What you need to do: Write out, word for word, the part of the listing below that opens with the line containing "Aromatic Compound degradation" and closes with the line containing "Subsystem of SRR9222112.asm1", keeping both of those lines and adding no others.
** Entries supplied follows **
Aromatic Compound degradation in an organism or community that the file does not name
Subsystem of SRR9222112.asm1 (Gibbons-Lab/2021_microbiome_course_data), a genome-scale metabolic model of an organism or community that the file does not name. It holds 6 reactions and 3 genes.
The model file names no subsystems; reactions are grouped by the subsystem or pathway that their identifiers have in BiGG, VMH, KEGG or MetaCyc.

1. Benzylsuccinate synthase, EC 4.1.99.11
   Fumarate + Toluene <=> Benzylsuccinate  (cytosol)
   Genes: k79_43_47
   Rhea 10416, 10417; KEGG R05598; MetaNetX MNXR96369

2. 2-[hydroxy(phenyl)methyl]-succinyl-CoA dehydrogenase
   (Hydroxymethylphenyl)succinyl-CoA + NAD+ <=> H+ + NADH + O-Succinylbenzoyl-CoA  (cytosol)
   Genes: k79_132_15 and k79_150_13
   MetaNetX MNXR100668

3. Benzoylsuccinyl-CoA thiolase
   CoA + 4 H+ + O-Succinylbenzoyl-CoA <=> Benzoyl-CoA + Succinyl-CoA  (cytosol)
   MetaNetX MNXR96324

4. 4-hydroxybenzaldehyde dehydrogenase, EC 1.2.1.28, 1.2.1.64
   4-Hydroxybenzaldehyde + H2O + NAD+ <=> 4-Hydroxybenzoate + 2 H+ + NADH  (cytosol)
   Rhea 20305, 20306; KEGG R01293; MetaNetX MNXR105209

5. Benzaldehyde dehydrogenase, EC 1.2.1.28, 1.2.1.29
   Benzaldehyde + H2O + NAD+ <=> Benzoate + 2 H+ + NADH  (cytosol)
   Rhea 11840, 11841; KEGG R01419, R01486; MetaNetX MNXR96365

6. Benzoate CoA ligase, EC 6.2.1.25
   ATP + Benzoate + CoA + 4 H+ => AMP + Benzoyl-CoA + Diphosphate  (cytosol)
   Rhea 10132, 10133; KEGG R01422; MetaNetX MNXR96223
** End of Entries supplied **
** Entries supplied follows **
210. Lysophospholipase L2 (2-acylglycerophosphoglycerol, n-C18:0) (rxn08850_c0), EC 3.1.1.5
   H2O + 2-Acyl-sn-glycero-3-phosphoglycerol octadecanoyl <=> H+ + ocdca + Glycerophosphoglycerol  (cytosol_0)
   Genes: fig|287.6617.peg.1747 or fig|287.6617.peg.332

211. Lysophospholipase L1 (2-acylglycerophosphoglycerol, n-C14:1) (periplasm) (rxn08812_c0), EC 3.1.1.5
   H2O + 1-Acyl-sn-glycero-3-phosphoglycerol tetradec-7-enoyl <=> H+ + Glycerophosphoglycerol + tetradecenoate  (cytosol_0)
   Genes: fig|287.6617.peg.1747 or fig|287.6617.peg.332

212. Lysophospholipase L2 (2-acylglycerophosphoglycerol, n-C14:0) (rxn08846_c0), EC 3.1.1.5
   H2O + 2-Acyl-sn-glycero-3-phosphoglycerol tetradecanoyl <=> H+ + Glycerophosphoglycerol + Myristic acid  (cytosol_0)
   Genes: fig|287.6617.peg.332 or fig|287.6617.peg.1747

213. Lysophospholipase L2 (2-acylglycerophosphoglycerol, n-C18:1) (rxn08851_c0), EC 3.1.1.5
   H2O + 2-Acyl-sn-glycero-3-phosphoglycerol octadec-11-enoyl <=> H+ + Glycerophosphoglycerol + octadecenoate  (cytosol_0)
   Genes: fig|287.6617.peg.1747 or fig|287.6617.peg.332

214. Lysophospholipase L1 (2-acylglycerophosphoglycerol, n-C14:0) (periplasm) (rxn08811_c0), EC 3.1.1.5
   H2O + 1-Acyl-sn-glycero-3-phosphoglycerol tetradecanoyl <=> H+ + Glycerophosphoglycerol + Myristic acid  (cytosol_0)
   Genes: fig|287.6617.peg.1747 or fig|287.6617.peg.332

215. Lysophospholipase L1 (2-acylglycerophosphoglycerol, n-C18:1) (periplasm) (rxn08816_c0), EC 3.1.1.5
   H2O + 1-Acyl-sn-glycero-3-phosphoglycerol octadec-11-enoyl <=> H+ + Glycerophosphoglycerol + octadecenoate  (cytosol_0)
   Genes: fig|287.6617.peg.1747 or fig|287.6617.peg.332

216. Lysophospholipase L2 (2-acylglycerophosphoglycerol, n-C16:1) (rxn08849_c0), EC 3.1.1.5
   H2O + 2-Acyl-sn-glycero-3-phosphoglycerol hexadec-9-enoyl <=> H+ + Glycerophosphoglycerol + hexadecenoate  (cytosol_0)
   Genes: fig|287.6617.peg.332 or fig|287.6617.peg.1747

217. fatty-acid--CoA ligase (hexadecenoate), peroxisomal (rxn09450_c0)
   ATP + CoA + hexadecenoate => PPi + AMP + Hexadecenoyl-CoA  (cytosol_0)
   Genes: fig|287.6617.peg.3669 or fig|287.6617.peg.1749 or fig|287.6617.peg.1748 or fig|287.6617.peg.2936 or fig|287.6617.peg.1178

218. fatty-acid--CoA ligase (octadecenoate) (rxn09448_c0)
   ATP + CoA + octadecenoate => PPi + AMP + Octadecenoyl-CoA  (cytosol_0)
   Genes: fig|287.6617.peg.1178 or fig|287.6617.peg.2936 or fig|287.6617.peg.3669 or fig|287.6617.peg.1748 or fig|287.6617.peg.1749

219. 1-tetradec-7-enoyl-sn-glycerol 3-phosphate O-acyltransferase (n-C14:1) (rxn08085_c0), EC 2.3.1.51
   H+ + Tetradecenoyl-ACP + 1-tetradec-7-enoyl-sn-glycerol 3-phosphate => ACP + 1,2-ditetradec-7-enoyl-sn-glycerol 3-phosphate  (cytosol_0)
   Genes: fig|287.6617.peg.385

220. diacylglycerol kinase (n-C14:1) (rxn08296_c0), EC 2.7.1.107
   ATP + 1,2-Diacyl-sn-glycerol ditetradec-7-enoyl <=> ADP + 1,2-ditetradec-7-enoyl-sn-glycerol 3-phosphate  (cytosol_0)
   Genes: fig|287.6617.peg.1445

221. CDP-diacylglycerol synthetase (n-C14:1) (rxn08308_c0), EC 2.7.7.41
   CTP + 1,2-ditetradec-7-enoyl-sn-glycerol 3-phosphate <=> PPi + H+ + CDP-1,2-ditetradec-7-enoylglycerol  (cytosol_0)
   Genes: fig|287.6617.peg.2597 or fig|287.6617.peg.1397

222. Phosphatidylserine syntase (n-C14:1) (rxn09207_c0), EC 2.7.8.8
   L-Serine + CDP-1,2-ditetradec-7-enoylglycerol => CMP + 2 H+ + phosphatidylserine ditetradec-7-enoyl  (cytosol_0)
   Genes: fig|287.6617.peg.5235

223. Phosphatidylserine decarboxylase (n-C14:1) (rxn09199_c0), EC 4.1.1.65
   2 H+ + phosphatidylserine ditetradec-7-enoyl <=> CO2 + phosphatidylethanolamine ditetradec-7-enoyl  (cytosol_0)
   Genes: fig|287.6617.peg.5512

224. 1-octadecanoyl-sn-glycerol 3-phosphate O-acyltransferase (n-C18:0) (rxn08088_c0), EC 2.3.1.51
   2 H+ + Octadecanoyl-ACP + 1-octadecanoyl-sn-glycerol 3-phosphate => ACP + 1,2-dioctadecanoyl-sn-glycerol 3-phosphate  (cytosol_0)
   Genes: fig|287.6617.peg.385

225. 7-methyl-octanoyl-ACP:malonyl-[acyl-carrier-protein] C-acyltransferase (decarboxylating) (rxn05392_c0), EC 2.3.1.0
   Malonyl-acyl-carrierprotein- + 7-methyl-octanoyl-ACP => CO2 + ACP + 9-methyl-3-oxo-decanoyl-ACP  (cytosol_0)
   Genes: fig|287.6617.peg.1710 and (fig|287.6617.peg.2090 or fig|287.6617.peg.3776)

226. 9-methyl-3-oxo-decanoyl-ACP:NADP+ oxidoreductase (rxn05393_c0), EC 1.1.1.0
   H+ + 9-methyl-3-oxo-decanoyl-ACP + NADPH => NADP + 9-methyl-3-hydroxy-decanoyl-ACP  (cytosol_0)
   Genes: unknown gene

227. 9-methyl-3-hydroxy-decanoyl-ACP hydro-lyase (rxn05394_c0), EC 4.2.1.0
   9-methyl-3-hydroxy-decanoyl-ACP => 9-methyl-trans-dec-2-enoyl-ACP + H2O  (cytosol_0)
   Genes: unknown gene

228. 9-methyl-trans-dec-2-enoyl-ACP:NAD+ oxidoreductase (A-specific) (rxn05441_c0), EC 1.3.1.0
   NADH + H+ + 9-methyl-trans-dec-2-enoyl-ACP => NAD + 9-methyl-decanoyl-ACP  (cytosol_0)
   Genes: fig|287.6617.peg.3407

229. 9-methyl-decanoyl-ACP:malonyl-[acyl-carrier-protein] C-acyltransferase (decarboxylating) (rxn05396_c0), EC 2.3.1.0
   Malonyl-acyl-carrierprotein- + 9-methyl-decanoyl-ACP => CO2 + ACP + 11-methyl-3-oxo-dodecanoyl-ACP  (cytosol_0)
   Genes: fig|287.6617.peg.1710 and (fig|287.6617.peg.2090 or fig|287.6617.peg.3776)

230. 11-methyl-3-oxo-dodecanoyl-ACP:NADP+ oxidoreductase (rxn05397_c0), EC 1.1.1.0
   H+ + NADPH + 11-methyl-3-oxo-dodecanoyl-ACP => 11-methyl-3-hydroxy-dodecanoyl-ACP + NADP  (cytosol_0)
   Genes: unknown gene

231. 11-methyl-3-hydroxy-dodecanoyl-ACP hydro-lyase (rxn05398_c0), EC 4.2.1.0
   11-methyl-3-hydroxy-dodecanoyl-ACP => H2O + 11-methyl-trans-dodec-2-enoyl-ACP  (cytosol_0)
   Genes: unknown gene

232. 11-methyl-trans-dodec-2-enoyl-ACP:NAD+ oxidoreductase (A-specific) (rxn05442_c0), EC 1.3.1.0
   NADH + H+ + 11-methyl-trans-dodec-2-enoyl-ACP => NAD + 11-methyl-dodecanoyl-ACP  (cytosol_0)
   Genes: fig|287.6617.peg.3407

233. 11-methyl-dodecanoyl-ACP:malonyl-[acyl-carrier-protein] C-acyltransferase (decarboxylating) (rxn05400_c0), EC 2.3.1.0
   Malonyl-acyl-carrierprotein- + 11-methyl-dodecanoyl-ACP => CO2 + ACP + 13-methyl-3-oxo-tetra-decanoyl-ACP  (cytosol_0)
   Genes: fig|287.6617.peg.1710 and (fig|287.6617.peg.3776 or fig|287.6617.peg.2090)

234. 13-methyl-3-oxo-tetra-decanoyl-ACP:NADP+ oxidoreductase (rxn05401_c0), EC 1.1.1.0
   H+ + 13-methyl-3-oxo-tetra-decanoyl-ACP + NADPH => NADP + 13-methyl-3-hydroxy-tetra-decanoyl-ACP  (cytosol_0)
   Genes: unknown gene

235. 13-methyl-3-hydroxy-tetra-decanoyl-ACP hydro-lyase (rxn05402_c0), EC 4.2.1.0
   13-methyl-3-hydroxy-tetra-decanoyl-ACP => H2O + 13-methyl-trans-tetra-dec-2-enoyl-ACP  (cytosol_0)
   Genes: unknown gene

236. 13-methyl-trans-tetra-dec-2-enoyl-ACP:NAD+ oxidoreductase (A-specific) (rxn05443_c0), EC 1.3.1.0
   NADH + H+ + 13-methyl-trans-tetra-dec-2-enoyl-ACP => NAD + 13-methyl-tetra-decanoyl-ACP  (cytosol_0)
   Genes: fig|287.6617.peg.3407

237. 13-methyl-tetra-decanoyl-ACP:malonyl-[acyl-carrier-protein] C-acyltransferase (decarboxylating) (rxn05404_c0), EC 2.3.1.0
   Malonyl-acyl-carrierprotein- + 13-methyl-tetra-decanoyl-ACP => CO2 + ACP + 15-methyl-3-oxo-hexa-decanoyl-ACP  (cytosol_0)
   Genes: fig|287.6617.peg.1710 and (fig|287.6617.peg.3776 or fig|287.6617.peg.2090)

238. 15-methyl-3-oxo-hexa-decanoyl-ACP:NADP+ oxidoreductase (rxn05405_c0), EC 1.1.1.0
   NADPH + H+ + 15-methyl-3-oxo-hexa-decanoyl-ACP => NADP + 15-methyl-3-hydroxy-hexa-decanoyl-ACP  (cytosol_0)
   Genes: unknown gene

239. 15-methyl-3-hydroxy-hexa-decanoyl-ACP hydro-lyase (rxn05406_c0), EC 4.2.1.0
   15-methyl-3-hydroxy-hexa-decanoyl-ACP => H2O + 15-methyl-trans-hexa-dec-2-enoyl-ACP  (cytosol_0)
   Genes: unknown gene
** End of Entries supplied **
Result for this task:
Aromatic Compound degradation in an organism or community that the file does not name
Subsystem of SRR9222112.asm1 (Gibbons-Lab/2021_microbiome_course_data), a genome-scale metabolic model of an organism or community that the file does not name. It holds 6 reactions and 3 genes.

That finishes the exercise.